By Maurits Elen
China’s vaccine manufacturers are gearing up to push international vaccines exports over the next few years, with the move expected to challenge traditional dominance in vaccine production by Western pharmaceutical companies.
Reports from UNICEF indicate that Western drugmakers frequently charged the United Nations-affiliated agency double the price asked by companies in India and Indonesia.
This past March, Chinese vaccines received the World Health Organization’s approval to be sold to U.N agencies and the Gavi Alliance, with China’s drug safety authority reportedly meeting international standards for vaccine regulation.
Hindered by ”Made in China” label
It may take some time, however, before some parts of the world are ready to embrace Chinese vaccines, due to previous health concerns involving Chinese products. The country still lacks consumer confidence, especially given the food, drug and other scandals that have recenty plagued the nation.
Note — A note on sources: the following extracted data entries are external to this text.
One subsystem of EMBL GEMs Paraburkholderia caballeronis TNe 841, a genome-scale metabolic model of Paraburkholderia caballeronis TNe 841: 3 reactions and 2 genes.
The model file names no subsystems; reactions are grouped by the subsystem or pathway that their identifiers have in BiGG, VMH, KEGG or MetaCyc.

1. Dehydrogluconokinase, EC 2.7.1.13
   ATP + 2 H+ + 2-Dehydro-D-gluconate → ADP + 6-Phospho-2-dehydro-D-gluconate  (cytosol)
   Genes: WP_090544084.1

2. Phosphogluconate 2 dehydrogenase, EC 1.1.1.43
   Nicotinamide adenine dinucleotide phosphate - reduced + 6-Phospho-2-dehydro-D-gluconate ⇌ 6-Phospho-D-gluconate + 2 H+ + Nicotinamide adenine dinucleotide phosphate  (cytosol)
   Genes: WP_090544088.1

3. GADktpp, EC 1.1.99.3
   Flavin adenine dinucleotide oxidized [cytosol] + D-Gluconate [periplasm] ⇌ Flavin adenine dinucleotide reduced [cytosol] + 2-Dehydro-D-gluconate [periplasm]

Genes: WP_090544084.1, WP_090544088.1

Subsystem: Glycolysis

In 2007, Chinese cough syrup killed 93 people in Central America, and one year later, contaminated blood thinner led to dozens of deaths in the United States, while tainted milk powder resulted in the deaths of six babies, with hundreds of thousands of other Chinese babies also poisoned.
Helen Yang of the NASDAQ-listed Chinese biotech firm Sinovac (which developed the H1N1 swine flu vaccine) also had second thoughts about China’s entry into the market:
“We think the main obstacle is that we still harbor the name of ‘made in China’. That is an issue. More needs to be done to build confidence in Chinese vaccines overseas.”
China’s global food reputation has been scarred by past scandals and still has a long way to go to inspire any confidence from the international community in Chinese vaccines.